FEDERAL GUN CONTROL NECESSARY FOR CAMPUS SAFETY

Anna Riggs
Anna Riggs (Photo by Fletcher Wold / the Advocate)

In the wake of the Parkland, Florida, shooting in February of last year (and the 31 school shootings in America that occurred in the following year), there has been an eerie lack of federal legislation being passed in order to prevent such events from transpiring yet again.

Even in Oregon’s progressive-leaning House and Senate chambers, there has been unmistakable inaction to protect grades K-12 school students from facing the threat of mass shootings.

In fact, according to the National Conference of State Legislatures, in what legislation that has been proposed since February 2018, the most popular form of “gun control” has been allowing teachers to carry weapons on campus, across 20 states – completely ignoring the possibility of an active shooter actually being a teacher, such as the case in 2012 when a teacher opened fire in the Episcopal School of Jacksonville after being fired earlier that day.

Additionally, when it comes to college campuses, Oregon’s famously liberal political leadership has not successfully produced any major new legislation on campus safety since 2011, when the Oregon Court of Appeals overturned a previous holistic ban of firearms on every college campus.
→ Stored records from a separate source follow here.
Hypertension Induced by VEGF Signaling Pathway Inhibition: Mechanisms and Potential Use as a Biomarker
Hypertension Induced by VEGF Signaling Pathway Inhibition: Mechanisms and Potential Use as a Biomarker. Emily S. Robinson, et al. Semin Nephrol. ;30(6):591-601. PMC3058726, Figure 3

A. VEGF in the circulation binds to VEGFR-2 expressed on endothelial cells, triggering the production of NO by activation of eNOS. NO acts in a paracrine fashion on adjacent vascular smooth muscle cells (VSMC), where it activates soluble guanylate cyclase (sGC) to produce cGMP, which causes VSMC relaxation. B. Activation of VEGFR-2 on endothelial cells activates multiple downstream signaling pathways, including both SRC and PI3k. This results in activation of the kinase Akt, which directly phosphorylates and activates eNOS. Resulting NO binds to sGC in adjacent VSMC, increasing cGMP and causing vasodilation mediated by cGMP-dependent kinases (not shown). VEGFR-2 activation also activates phospholipase C (PLC), which triggers a signaling cascade resulting in the transcriptional activation of cyclooxygenase-2 (COX-2), which produces vasodilatory prostacyclin (PGI2), contributing to the vasodilatory reponse.
Bordbar2011_TissueSpecific-Hepatocyte_MetabolicNetwork (BioModels MODEL1111070001): Transport, Extracellular
Organism: Homo sapiens
69 reactions and 88 genes.

1. acetoacetate transport via proton symport, blood (ACACt2b)
   Acetoacetate [blood] + H+ [blood] <-> Acetoacetate [cytoplasm] + H+ [cytoplasm]
   Genes: NM_003051.3 or NM_004696.1 or NM_001042423.1 or NM_001042422.1 or NM_004207.1 or NM_004694.2 or NM_004731.3 or NM_013356.1 or NM_004695.2

2. acetate transport in/out via proton symport (ACt6bl)
   Acetate [blood] + H+ [blood] <-> Acetate [cytoplasm] + H+ [cytoplasm]
   Genes: NM_003051.3 or NM_004696.1 or NM_001042423.1 or NM_001042422.1 or NM_004207.1 or NM_004694.2 or NM_004731.3 or NM_013356.1 or NM_004695.2

3. fatty acid transport via diffusion, blood (ADRNtb)
   ocosatetraenoate (C22:4, n-6) [blood] <-> ocosatetraenoate (C22:4, n-6) [cytoplasm]

4. Alanine-Sodium symporter, blood (ALAt4rb)
   L-Alanine [blood] + Sodium [blood] <-> L-Alanine [cytoplasm] + Sodium [cytoplasm]
   Genes: NM_003038.2 or NM_018018.2 or NM_005628.1

5. Arginine transport, blood (ARGtrb)
   L-Arginine [blood] <-> L-Arginine [cytoplasm]
   Genes: NM_012244.2 or NM_001048164.1 or NM_001126106.1 or NM_182728.1 or NM_003982.3 or NM_003486.5 or NM_001126105.1 or NM_018018.2 or NM_001008539.1 or NM_003046.2 or NM_003045.3 or NM_032803.3

6. L-asparagine transport in via sodium symport, blood (ASNt4rb)
   L-Asparagine [blood] + Sodium [blood] <-> L-Asparagine [cytoplasm] + Sodium [cytoplasm]
   Genes: NM_007231.1 or NM_018976.3 or NM_001077484.1 or NM_018018.2 or NM_030674.2

7. L-aspartate transport, blood (ASPt4rb)
   L-Aspartate [blood] + Sodium [blood] <-> L-Aspartate [cytoplasm] + Sodium [cytoplasm]
   Genes: NM_004170.4 or NM_004171.2 or NM_004172.3 or NM_005071.1

8. cholesterol ester transport, blood, hepatocyte (CHOLSEtb_Hsa_Hep)
   Cholesterol ester, hepatocyte [cytoplasm] <-> Cholesterol ester, hepatocyte [blood]

9. Choline transport, blood (CHOLtb)
   Choline [blood] <-> Choline [cytoplasm]
   Genes: NM_020428.2 or NM_001114106.1 or NM_080546.2 or NM_152369.2 or NM_025257.1

10. CO2 transport out via diffusion (CO2tb)
   CO2 [blood] <-> CO2 [cytoplasm]

11. L-cysteine reversible transport via sodium symport, reversible, blood (CYSt4rb)
   L-Cysteine [blood] + Sodium [blood] <-> L-Cysteine [cytoplasm] + Sodium [cytoplasm]
   Genes: NM_007231.1 or NM_005628.1 or NM_018018.2 or NM_003038.2
Reaction: H2O + Plasmenylcholine <-> Fatty acid anion + 1-(1-Alkenyl)-sn-glycero-3-phosphocholine (SABIO-RK)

The ruling therefore allowed concealed carry across all college campuses in the state; a law so conservative it hardly resembles the culture we seem to be most known for.

Soon after, in 2012, the Oregon Board of Higher Education protected students from this major threat of gun violence as much as they could without imposing on the 2011 law: it prohibited the possession of firearms inside any/all buildings on the major public university campuses across the state.
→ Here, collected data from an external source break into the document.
[Talbot 1975] Talbot, B.G.; Muir, J.G.; Huber, R.E. Properties of a free and a solubilized form of bound alpha,alpha-trehalase purified from honey bee thorax (1975), Can. J. Biochem., 53, 1106-1117.
[Sasajima 1975] Sasajima, K.; Kawachi, T.; Sato, S.; Sugimura, T. Purification and properties of alpha,alpha-trehalase from the mucosa of rat small intestine (1975), Biochim. Biophys. Acta, 403, 139-146.
[van Assche 1975] van Assche, J.A.; Carlier, A.R. Some properties of trehalase from Phycomyces blakesleeanus (1975), Biochim. Biophys. Acta, 391, 154-161.
[Van Solingen 1975] Van Solingen, P.; van der Plaat, J.B. Partial purification of the protein system controlling the breakdown of trehalose in baker's yeast (1975), Biochem. Biophys. Res. Commun., 62, 553-560.
[Kalf 1958] Kalf, G.F.; Rieder, S.V. The purification and properties of trehalase (1958), J. Biol. Chem., 230, 691-698.
[Kadowaki 1996a] Kadowaki, M.K.; de Lourdes Polizeli, M.; Terenzi, H.F.; Jorge, J.A. Characterization of trehalase activities from the thermophilic fungus Scytalidium thermophilum (1996), Biochim. Biophys. Acta, 1291, 199-205.
[Temesvari 1997] Temesvari, L.A.; Cotter, D.A. Trehalase of Dictyostelium discoideum: inhibition by amino-containing analogs of trehalose and affinity purification (1997), Biochimie, 79, 229-239.
[Mohd 1990] Mohd, H.; Honek, S.; Honek, J.F. Time-dependent inhibition of porcine kidney trehalase by aminosugars (1990), FEBS Lett., 262, 359-362.
[Su 1994] Su, Z.H.; Ikeda, M.; Sato, Y.; Saito, H.; Imai, K.; Isobe, M.; Yamashita, O. Molecular characterization of ovary trehalase of the silkworm, Bombyx mori and its transcriptional activation by diapause hormone (1994), Biochim. Biophys. Acta, 1218, 366-374.
[Buettner 1992] Buettner, R.; Birnbaum, D. Purification and characterization of trehalase from the yeast Arxula adeninivorans (1992), Zentralbl. Mikrobiol., 147, 291-296.
[Egorova 1991] Egorova, T.A.; Khomidov, K.S. Purification and properties of membrane-bound trehalase from silkworm eggs (1991), Biokhimiya, 56, 1374-1384.
[Sasai-Takedatsu 1996] Sasai-Takedatsu, M.; Taketani, S.; Nagata, N.; Furukawa, T.; Tokunaga, R.; Kojima, T.; Kobayashi, Y. Human trehalase: characterization, localization, and its increase in urine by renal proximal tubular damage (1996), Nephron, 73, 179-185.
[Mittenbuehler 1991] Mittenbuehler, K.; Holzer, H. Characterization of different forms of yeast acid trehalase in the secretory pathway (1991), Arch. Microbiol., 155, 217-220.
[Alizadeh 1996] Alizadeh, P.; Klionsky, D.J. Purification and biochemical characterization of the ATH1 gene product vacuolar acid trehalase, from Saccharomyces cerevisiae (1996), FEBS Lett., 391, 273-278.
[Zimmermann 1990] Zimmermann, A.L.S.; Terenzi, H.F.; Jorge, J.A. Purification and properties of an extracellular conidial trehalase from Humicola grisea var. thermoidea (1990), Biochim. Biophys. Acta, 1036, 41-46.
[De Almeida 1999] De Almeida, E.M.; de Lourdes Polizeli, M.; Terenzi, H.F.; Jorge, J.A. Biochemical characterization of a Ca2+-dependent acid trehalase activity from the thermophilic fungus Chaetomium thermophilum var. coprophilum (1999), FEMS Microbiol. Lett., 171, 11-15.
[Nakano 1994] Nakano, H.; Moriwaki, M.; Washino, T.; Kino, T.; Yoshizumi, H.; Kitahara, S. Purification and some properties of a trehalase from a green alga, Lobosphaera sp. (1994), Biosci. Biotechnol. Biochem., 58, 1430-1434.
[Franco 2003] Franco, A.; Soto, T.; Vicente-Soler, J.; Paredes, V.; Madrid, M.; Gacto, M.; Cansado, J. A role for calcium in the regulation of neutral trehalase activity in the fission yeast Schizosaccharomyces pombe (2003), Biochem. J., 376, 209-217.
[Gartner 2002] Gartner, H.; Shukla, P.; Markesich, D.C.; Solomon, N.S.; Oesterreicher, T.J.; Henning, S.J. Developmental expression of trehalase: role of transcriptional activation (2002), Biochim. Biophys. Acta, 1574, 329-336.
[Lee 2001] Lee, J.H.; Tsuji, M.; Nakamura, M.; Nishimoto, M.; Okuyama, M.; Mori, H.; Kimura, A.; Matsui, H.; Chiba, S. Purification and identification of the essential ionizable groups of honeybee, Apis mellifera L., trehalase (2001), Biosci. Biotechnol. Biochem., 65, 2657-2665.
[Dmitryjuk 2003] Dmitryjuk, M.; Zoltowska, K. Purification and characterization of acid trehalase from muscle of Ascaris suum (Nematoda) (2003), Comp. Biochem. Physiol. B, 136, 61-69.
[Beltran 2000] Beltran, F.F.; Castillo, R.; Vicente-Soler, J.; Cansado, J.; Gacto, M. Role for trehalase during germination of spores in the fission yeast Schizosaccharomyces pombe (2000), FEMS Microbiol. Lett., 193, 117-121.
[Uhland 2000] Uhland, K.; Mondigler, M.; Spiess, C.; Prinz, W.; Ehrmann, M. Determinants of translocation and folding of TreF, a trehalase of Escherichia coli (2000), J. Biol. Chem., 275, 23439-23445.
[Murata 2001] Murata, M.; Nagai, M.; Takao, M.; Suzuki, A.; Sakai, T.; Terashita, T. Purification and characterization of an extracellular acid trehalase from Lentinula edodes (2001), Mycoscience, 42, 479-482.
[Wisser 2000] Wisser, G.; Guttenberger, M.; Hampp, R.; Nehls, U. Identification and characterization of an extracellular acid trehalase from the ectomycorrhizal fungus Amanita muscaria (2000), New Phytol., 146, 169-175.
[Müller 2001] Müller, J.; Aeschbacher, R.A.; Wingler, A.; Boller, T.; Wiemken, A. Trehalose and trehalase in Arabidopsis (2001), Plant Physiol., 125, 1086-1093.
[Wolska-Mitaszko 2005] Wolska-Mitaszko, B.; Molestak, E.; Malek, W. Properties of trehalase from different organs of alfalfa, Medicago sativa (2005), Acta Physiol. Plant., 27, 53-60.
[Lucio-Eterovic 2005a] Lucio-Eterovic, A.K.B.; Jorge, J.A.; Polizeli, M.de L.T.M.; Terenzi, H.F. Biochemical characterisation of the trehalase of thermophilic fungi: an enzyme with mixed properties of neutral and acid trehalase (2005), Biochim. Biophys. Acta, 1723, 201-207.
[Silva 2006] Silva, M.C.P.; Terra, W.R.; Ferreira, C. Absorption of toxic beta-glucosides produced by plants and their effects on tissue trehalase from insects (2006), Comp. Biochem. Physiol. B, 143, 367-373.
[de Aquino 2005] de Aquino, A.C.M.; Peixoto-Nogueira, S.C.; Jorge, J.A.; Terenzi, H.F.; Polizeli, M.de L. Characterization of an acid trehalase produced by the thermotolerant fungus Rhizopus microsporus var. rhizopodiformis: biochemical properties and immunochemical localisation (2005), FEMS Microbiol. Lett., 251, 169-175.
[Parrou 2005] Parrou, J.L.; Jules, M.; Beltran, G.; Francois, J. Acid trehalase in yeasts and filamentous fungi: localization, regulation and physiological function (2005), FEMS Yeast Res., 5, 503-511.
[Dmitryjuk 2005] Dmitryjuk, M.; Zoltowska, K.; Lopienska-Biernat, E. The properties of trehalose hydrolyzing enzymes from tissues extracts of Ascaris suum (Nematoda) (2005), Helminthologia, 42, 15-20.
[Silva 2004] Silva, M.C.P.; Terra, W.R.; Ferreira, C. The role of carboxyl, guanidine and imidazole groups in catalysis by a midgut trehalase purified from an insect larvae (2004), Insect Biochem. Mol. Biol., 34, 1089-1099.
[Mitsumasu 2005] Mitsumasu, K.; Azuma, M.; Niimi, T.; Yamashita, O.; Yaginuma, T. Membran-penetrating trehalase from silkworm Bombyx mori. Molecular cloning and localization in larval midgut (2005), Insect Mol. Biol., 14, 501-508.
[Pedreno 2004] Pedreno, Y.; Maicas, S.; Arguelles, J.C.; Sentandreu, R.; Valentin, E. The ATC1 gene encodes a cell wall-linked acid trehalase required for growth on trehalose in Candida albicans (2004), J. Biol. Chem., 279, 40852-40860.
[Garcia 2005] Garcia, N.A.T.; Iribarne, C.; Lopez, M.; Herrera-Cervera, J.A.; Lluch, C. Physiological implications of trehalase from Phaseolus vulgaris root nodules: partial purification and characterization (2005), Plant Physiol. Biochem., 43, 355-361.
[Frison 2007] Frison, M.; Parrou, J.L.; Guillaumot, D.; Masquelier, D.; Francois, J.; Chaumont, F.; Batoko, H. The Arabidopsis thaliana trehalase is a plasma membrane-bound enzyme with extracellular activity (2007), FEBS Lett., 581, 4010-4016.
[Zhao 2006] Zhao, H.; Charnley, A.K.; Wang, Z.; Yin, Y.; Li, Z.; Li, Y.; Cao, Y.; Peng, G.; Xia, Y. Identification of an extracellular acid trehalase and its gene involved in fungal pathogenesis of Metarhizium anisopliae (2006), J. Biochem., 140, 319-327.
[Huang 2006] Huang, J.; Furusawa, T.; Sadakane, K.; Sugimura, Y. Purification and properties of two types of soluble trehalases from embryonic larvae of the silkworm, Bombyx mori (2006), J. Insect Biotechnol. Sericol., 75, 1-8.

This means that carrying a firearm outside of buildings on a campus is still legal. Ideally, there should not be a threat of a firearm in proximity to any learning environment, and so the ability to carry one across campus only makes it easier to endanger students.

A toy gun laid down with colorful magnet letters spelling the word, "BANG"
Photo by rawpixel.com

While it would be a step in the right direction, banning firearms on all campuses will not prevent gun violence in college permanently, however.

Common-sense federal regulation is the solution not only to school shootings, but for gun violence in general. If we are to prevent another mass shooting, the only solution is to regulate and limit access to firearms. While strong supporters of the Second Amendment dislike hearing this, it is a fact of American life that at times we must sacrifice certain personal luxuries for the benefit of the common good. 

Of course, I don’t mean to take away guns from every current gun owner. I mean that it is necessary to make the process of purchasing a firearm more thorough, and to maintain a certain level of safety standards to be achieved after its purchase.

When thinking about possible solutions, I look at the actions of other countries that have suffered from mass shootings, similar to the ones we seem to experience on a monthly basis. These nations have promptly and successfully changed their laws to prevent further casualties.

For instance, Norway, with some of the highest gun ownership rates in the developed world, regulates the commerce (sale/purchase) of firearms by requiring citizens to present their reason and intent of purchase (sport, hunting, etc.), on top of the more common procedures such as comprehensive background checks. After purchase, safe usage is regulated by enforcing random safety checks by government officials to ensure guns are kept in safes when not in use.

This way, citizens are not completely blocked from their right of owning a firearm if they feel it is their inherent right, while still ensuring safety and proper use of these weapons.

This only scratches the surface of the changes that must be made, but the more we have a conversation between opposing sides, the closer we can come in preventing the far-too-common school shooting.

Until then, I side with New Zealand’s Prime Minister, Jacinda Ardern, on the U.S. gun control laws (after she implemented strong measures in her own country following the recent Christchurch mosque mass shootings): “I just do not understand the United States.”